Go Enums Still Suck

Go “enums” and iota semantics

  • Many argue Go doesn’t truly have enums, only integer constants plus iota, which lack type safety and value constraints.
  • Some defend them as equivalent to C-style enums: just assigning numbers, with misuse (like assigning 42) being expected in such a limited type system.
  • Others counter that older languages (Pascal, Algol 68) had stronger enum/sum-type concepts decades ago, so Go feels regressive.
  • There is debate over whether enums themselves are inherently a “hack” in modern language design, with some saying a richer type system should replace them entirely.

Desire for sum types / tagged unions

  • Strong sentiment that Go’s real gap is lack of sum types/tagged unions, not just weak enums.
  • Rust/Zig/ML-style enums are held up as better models, particularly for error handling and tree-like data.
  • Nullable pointers are noted as a limited sum-type pattern, but many see this as insufficient.

Comment-based codegen and DSLs

  • The article’s approach using magic comments (//go:generate, ad-hoc DSL in comments) is widely criticized as brittle, opaque, and tooling-dependent.
  • Some see it as “idiomatic Go” given the language’s hostility to macros and richer type features; others find that an indictment of Go’s power.
  • Alternatives proposed: explicit structs/arrays, real DSLs with separate generators, or using CSV/Sheets for tabular data.

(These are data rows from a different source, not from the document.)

Lysine metabolism in Escherichia coli 2875150
Subsystem of AGORA2 Escherichia coli 2875150, a genome-scale metabolic model of Escherichia coli 2875150, version 2.01. It holds 22 reactions and 25 genes.

reaction | equation | compartment | EC | gene rule | PMID
Lysine biosynthesis AAA pathway 2/AcetylCoA to Lysine | N2-Acetyl-L-aminoadipyl-delta-phosphate + Nicotinamide adenine dinucleotide phosphate - reduced -> N2-Acetyl-L-aminoadipate semialdehyde + Nicotinamide adenine dinucleotide phosphate + hydrogenphosphate | cytosol | - | EC2875150_RS05130 or WP_000799956.1 or WP_001405490.1 | -
N2-(D-1-carboxylethyl)-L-lysine:NADP+ oxidoreductase (L-lysine-forming) | Water + Lysopine + Nicotinamide adenine dinucleotide phosphate <-> proton + L-lysine + Nicotinamide adenine dinucleotide phosphate - reduced + Pyruvate | cytosol | - | WP_001295331.1 or EC2875150_RS20525 | -
Formation of Homocitrulline | Carbamoyl phosphate + L-lysine <-> proton + Homocitrulline + hydrogenphosphate | cytosol | - | WP_001404909.1 | -
Lysine 2,3-aminomutase (EC 5.4.3.2) | L-lysine <-> (3S)-3,6-Diaminohexanoate | cytosol | 5.4.3.2 | EC2875150_RS01590 | -
lysine decarboxylase | proton + L-lysine -> 1,5-Diaminopentane + Carbon dioxide | cytosol | 4.1.1.18 | (WP_001295380.1 or WP_001406502.1) or EC2875150_RS01660 or EC2875150_RS21405 | -
Cadaverine aminotranferase | 1,5-Diaminopentane + 2-Oxoglutarate -> L-glutamate + Water + proton + Piperideine | cytosol | - | - | -
5-aminopentanoate:2-oxoglutarate aminotransferase | 5-Aminopentanoate + 2-Oxoglutarate <-> L-glutamate + 5-Oxopentanoate | cytosol | 2.6.1.48 | - | -
succinyldiaminopimelate transaminase | 2-Oxoglutarate + N-Succinyl-LL-2,6-diaminoheptanedioate <-> L-glutamate + N-Succinyl-2-L-amino-6-oxoheptanedioate | cytosol | 2.6.1.17 | 1116036.3.4112_8.peg | -
glutarate-semialdehyde:NAD+ oxidoreductase | Water + Nicotinamide adenine dinucleotide + 5-Oxopentanoate <-> Glutarate + 2 proton + Nicotinamide adenine dinucleotide - reduced | cytosol | 1.2.1.20 | - | -
glutaryl-CoA synthetase | ATP + Coenzyme A + Glutarate -> ADP + glutaryl-CoA(5-) + hydrogenphosphate | cytosol | 6.2.1.6 | - | -
Piperideine dehydrogenase | 2 Water + Nicotinamide adenine dinucleotide + Piperideine -> 5-Aminopentanoate + proton + Nicotinamide adenine dinucleotide - reduced | cytosol | 1.5.1 | - | -
Lysine racemase | L-lysine <-> D-lysine | cytosol | - | EC2875150_RS10165 or EC2875150_RS03085 | -
D-2,6-Diaminohexanoic acid 5,6-aminomutase | D-lysine <-> 2,5-Diaminohexanoate | cytosol | - | WP_000045291.1 | -
4-hydroxy-tetrahydrodipicolinate synthase | L-Aspartate 4-semialdehyde + Pyruvate <-> 4-hydroxy-tetrahydrodipicolinate + Water + proton | cytosol | - | 1116036.3.3209.peg | -
4-hydroxy-tetrahydrodipicolinate reductase | 4-hydroxy-tetrahydrodipicolinate + proton + Nicotinamide adenine dinucleotide - reduced <-> Water + Nicotinamide adenine dinucleotide + 2,3,4,5-Tetrahydrodipicolinate | cytosol | - | 1116036.3.438.peg | -
tetrahydrodipicolinate succinylase | Water + Succinyl-CoA + 2,3,4,5-Tetrahydrodipicolinate -> Coenzyme A + N-Succinyl-2-L-amino-6-oxoheptanedioate | cytosol | 2.3.1.117 | 1116036.3.581.peg | -
N-acetyl-L,L-diaminopimelate deacetylase | Water + N6-Acetyl-LL-2,6-diaminoheptanedioate <-> LL-2,6-Diaminoheptanedioate + Acetate | cytosol | 3.5.1.47 | 1116036.3.4609_17.peg | -
diaminopimelate epimerase | LL-2,6-Diaminoheptanedioate <-> meso-2,6-Diaminoheptanedioate | cytosol | 5.1.1.7 | WP_001160654.1 or EC2875150_RS03270 | -
diaminopimelate decarboxylase | meso-2,6-Diaminoheptanedioate + proton -> Carbon dioxide + L-lysine | cytosol | 4.1.1.20 | 1116036.3.2887_21.peg or 1116036.3.4627_22.peg | -
HMR 6975 | S-Adenosyl-L-methionine + Peptidyl-L-lysine -> Protein N6-Methyl-L-Lysine + S-Adenosyl-L-homocysteine | cytosol | 2.1.1.43 | EC2875150_RS10790 | -
S-Adenosyl-L-Methionine:Cytochrome-C-L-Lysine N6-Methyltransferase | Protein N6-Methyl-L-Lysine + S-Adenosyl-L-methionine -> Protein N6,N6-dimethyl-L-lysine + S-Adenosyl-L-homocysteine | cytosol | 2.1.1.43 | EC2875150_RS10790 | -
succinyl-diaminopimelate desuccinylase | Water + N-Succinyl-LL-2,6-diaminoheptanedioate -> LL-2,6-Diaminoheptanedioate + Succinate | cytosol | 3.5.1.18 | 1116036.3.3202.peg | -

Genes: 1116036.3.438.peg, 1116036.3.3209.peg, EC2875150_RS05130, WP_000799956.1, WP_001405490.1, WP_001295331.1, EC2875150_RS20525, WP_000045291.1, 1116036.3.4609_17.peg, 1116036.3.2887_21.peg, 1116036.3.4627_22.peg, WP_001160654.1, EC2875150_RS03270, WP_001404909.1, EC2875150_RS10790, EC2875150_RS01590, WP_001295380.1, WP_001406502.1, EC2875150_RS01660, EC2875150_RS21405, EC2875150_RS10165, EC2875150_RS03085, 1116036.3.3202.peg, 1116036.3.4112_8.peg, 1116036.3.581.peg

Readability, verbosity, and maintenance

  • One camp prefers explicit, verbose structs with named fields for maintainability and onboarding, especially with many mixed-type fields.
  • Another camp values brevity and argues that too much boilerplate increases cognitive load; tools/IDEs could visualize compact representations better.
  • Disagreement centers on whether shorter, denser constructs help or hurt comprehension in large teams.

Broader critique of Go’s design direction

  • Some see Go as intentionally underpowered: low abstraction, basic type system, and conservative stance on features (sum types, richer generics, better enums, Result/Either types).
  • Others argue Go hits a sweet spot for “shipping over cleverness,” with low cognitive load and enough power for many backend and infrastructure tasks.
  • There is concern that Go’s popularity crowds out more advanced “C successors,” while others feel Go simply filled a real gap (fast, GC’d, relatively simple).